**Directions**:
Using the material below, return exactly the lines between the one holding "One subsystem of" and the one holding "8. Indole transport", inclusive, and no others.
-.-.-
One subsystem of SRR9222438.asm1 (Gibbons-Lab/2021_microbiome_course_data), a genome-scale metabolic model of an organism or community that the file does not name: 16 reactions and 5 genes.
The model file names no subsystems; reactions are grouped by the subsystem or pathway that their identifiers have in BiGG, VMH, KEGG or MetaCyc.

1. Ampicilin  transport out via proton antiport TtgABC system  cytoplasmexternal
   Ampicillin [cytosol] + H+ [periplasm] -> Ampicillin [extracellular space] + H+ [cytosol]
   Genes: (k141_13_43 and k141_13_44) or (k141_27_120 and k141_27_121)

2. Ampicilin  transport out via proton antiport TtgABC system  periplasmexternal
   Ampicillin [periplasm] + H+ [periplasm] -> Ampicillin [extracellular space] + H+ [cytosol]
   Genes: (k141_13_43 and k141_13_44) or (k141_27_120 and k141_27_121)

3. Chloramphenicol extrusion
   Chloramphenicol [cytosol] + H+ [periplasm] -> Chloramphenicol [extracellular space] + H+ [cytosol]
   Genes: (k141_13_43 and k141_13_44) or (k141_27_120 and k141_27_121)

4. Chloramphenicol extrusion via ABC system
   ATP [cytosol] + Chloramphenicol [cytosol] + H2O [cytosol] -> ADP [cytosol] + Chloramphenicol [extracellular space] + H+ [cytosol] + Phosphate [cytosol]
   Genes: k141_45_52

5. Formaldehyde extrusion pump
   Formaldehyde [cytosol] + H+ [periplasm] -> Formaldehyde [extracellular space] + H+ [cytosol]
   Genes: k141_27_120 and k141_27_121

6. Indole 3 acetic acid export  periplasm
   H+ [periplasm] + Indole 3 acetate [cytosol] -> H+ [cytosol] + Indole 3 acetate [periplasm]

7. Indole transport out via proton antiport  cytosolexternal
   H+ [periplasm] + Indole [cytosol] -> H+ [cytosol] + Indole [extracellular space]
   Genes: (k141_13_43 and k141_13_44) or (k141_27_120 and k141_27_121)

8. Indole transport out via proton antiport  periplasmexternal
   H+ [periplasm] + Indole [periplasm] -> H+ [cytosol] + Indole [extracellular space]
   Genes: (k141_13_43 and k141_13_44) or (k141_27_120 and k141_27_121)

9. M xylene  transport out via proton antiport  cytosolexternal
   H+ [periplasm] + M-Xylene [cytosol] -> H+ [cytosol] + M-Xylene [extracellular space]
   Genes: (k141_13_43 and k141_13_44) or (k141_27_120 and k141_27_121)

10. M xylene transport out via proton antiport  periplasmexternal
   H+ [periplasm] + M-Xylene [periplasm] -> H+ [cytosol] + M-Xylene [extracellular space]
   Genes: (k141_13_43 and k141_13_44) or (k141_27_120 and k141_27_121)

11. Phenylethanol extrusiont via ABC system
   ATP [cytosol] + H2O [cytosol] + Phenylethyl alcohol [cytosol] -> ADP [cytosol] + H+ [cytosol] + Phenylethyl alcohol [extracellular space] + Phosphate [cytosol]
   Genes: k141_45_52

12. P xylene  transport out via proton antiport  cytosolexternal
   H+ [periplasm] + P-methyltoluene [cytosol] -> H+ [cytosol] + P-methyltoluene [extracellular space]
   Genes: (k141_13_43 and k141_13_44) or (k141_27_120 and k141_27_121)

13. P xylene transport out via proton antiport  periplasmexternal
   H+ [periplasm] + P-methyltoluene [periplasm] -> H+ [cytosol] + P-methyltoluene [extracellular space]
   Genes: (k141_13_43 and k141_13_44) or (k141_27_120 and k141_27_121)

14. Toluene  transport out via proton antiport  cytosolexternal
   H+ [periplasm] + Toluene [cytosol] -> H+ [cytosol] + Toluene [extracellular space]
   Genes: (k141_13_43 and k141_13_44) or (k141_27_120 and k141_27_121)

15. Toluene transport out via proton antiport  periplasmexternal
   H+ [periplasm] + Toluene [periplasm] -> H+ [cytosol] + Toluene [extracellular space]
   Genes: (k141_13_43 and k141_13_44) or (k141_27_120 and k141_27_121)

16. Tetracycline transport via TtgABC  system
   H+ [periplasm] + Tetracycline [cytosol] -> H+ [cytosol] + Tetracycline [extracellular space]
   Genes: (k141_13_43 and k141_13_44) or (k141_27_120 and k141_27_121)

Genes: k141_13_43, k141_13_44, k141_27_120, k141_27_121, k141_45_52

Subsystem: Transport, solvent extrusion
-.-.-
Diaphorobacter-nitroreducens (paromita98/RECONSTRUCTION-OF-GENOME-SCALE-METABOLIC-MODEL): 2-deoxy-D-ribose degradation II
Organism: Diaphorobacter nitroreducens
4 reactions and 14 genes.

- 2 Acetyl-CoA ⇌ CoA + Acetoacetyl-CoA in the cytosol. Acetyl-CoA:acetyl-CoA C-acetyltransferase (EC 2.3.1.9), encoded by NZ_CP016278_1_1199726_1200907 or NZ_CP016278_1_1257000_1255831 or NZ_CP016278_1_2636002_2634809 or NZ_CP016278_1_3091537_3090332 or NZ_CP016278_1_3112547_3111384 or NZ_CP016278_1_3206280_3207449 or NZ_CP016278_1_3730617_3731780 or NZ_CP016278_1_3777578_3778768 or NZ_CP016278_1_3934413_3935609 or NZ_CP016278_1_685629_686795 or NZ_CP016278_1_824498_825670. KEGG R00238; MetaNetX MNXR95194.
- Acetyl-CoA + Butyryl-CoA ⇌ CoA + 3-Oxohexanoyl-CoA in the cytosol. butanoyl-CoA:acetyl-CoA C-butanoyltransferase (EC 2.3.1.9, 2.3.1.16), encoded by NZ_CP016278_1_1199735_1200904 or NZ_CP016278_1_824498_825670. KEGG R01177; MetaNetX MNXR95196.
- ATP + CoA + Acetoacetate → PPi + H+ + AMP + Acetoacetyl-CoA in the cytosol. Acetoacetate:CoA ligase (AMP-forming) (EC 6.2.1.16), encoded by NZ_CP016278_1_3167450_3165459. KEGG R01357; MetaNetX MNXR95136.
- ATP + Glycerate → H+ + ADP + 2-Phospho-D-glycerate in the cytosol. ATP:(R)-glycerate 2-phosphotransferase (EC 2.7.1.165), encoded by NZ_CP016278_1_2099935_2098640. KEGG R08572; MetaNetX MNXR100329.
-.-.-
**Answer for the task**:
One subsystem of SRR9222438.asm1 (Gibbons-Lab/2021_microbiome_course_data), a genome-scale metabolic model of an organism or community that the file does not name: 16 reactions and 5 genes.
The model file names no subsystems; reactions are grouped by the subsystem or pathway that their identifiers have in BiGG, VMH, KEGG or MetaCyc.

1. Ampicilin  transport out via proton antiport TtgABC system  cytoplasmexternal
   Ampicillin [cytosol] + H+ [periplasm] -> Ampicillin [extracellular space] + H+ [cytosol]
   Genes: (k141_13_43 and k141_13_44) or (k141_27_120 and k141_27_121)

2. Ampicilin  transport out via proton antiport TtgABC system  periplasmexternal
   Ampicillin [periplasm] + H+ [periplasm] -> Ampicillin [extracellular space] + H+ [cytosol]
   Genes: (k141_13_43 and k141_13_44) or (k141_27_120 and k141_27_121)

3. Chloramphenicol extrusion
   Chloramphenicol [cytosol] + H+ [periplasm] -> Chloramphenicol [extracellular space] + H+ [cytosol]
   Genes: (k141_13_43 and k141_13_44) or (k141_27_120 and k141_27_121)

4. Chloramphenicol extrusion via ABC system
   ATP [cytosol] + Chloramphenicol [cytosol] + H2O [cytosol] -> ADP [cytosol] + Chloramphenicol [extracellular space] + H+ [cytosol] + Phosphate [cytosol]
   Genes: k141_45_52

5. Formaldehyde extrusion pump
   Formaldehyde [cytosol] + H+ [periplasm] -> Formaldehyde [extracellular space] + H+ [cytosol]
   Genes: k141_27_120 and k141_27_121

6. Indole 3 acetic acid export  periplasm
   H+ [periplasm] + Indole 3 acetate [cytosol] -> H+ [cytosol] + Indole 3 acetate [periplasm]

7. Indole transport out via proton antiport  cytosolexternal
   H+ [periplasm] + Indole [cytosol] -> H+ [cytosol] + Indole [extracellular space]
   Genes: (k141_13_43 and k141_13_44) or (k141_27_120 and k141_27_121)

8. Indole transport out via proton antiport  periplasmexternal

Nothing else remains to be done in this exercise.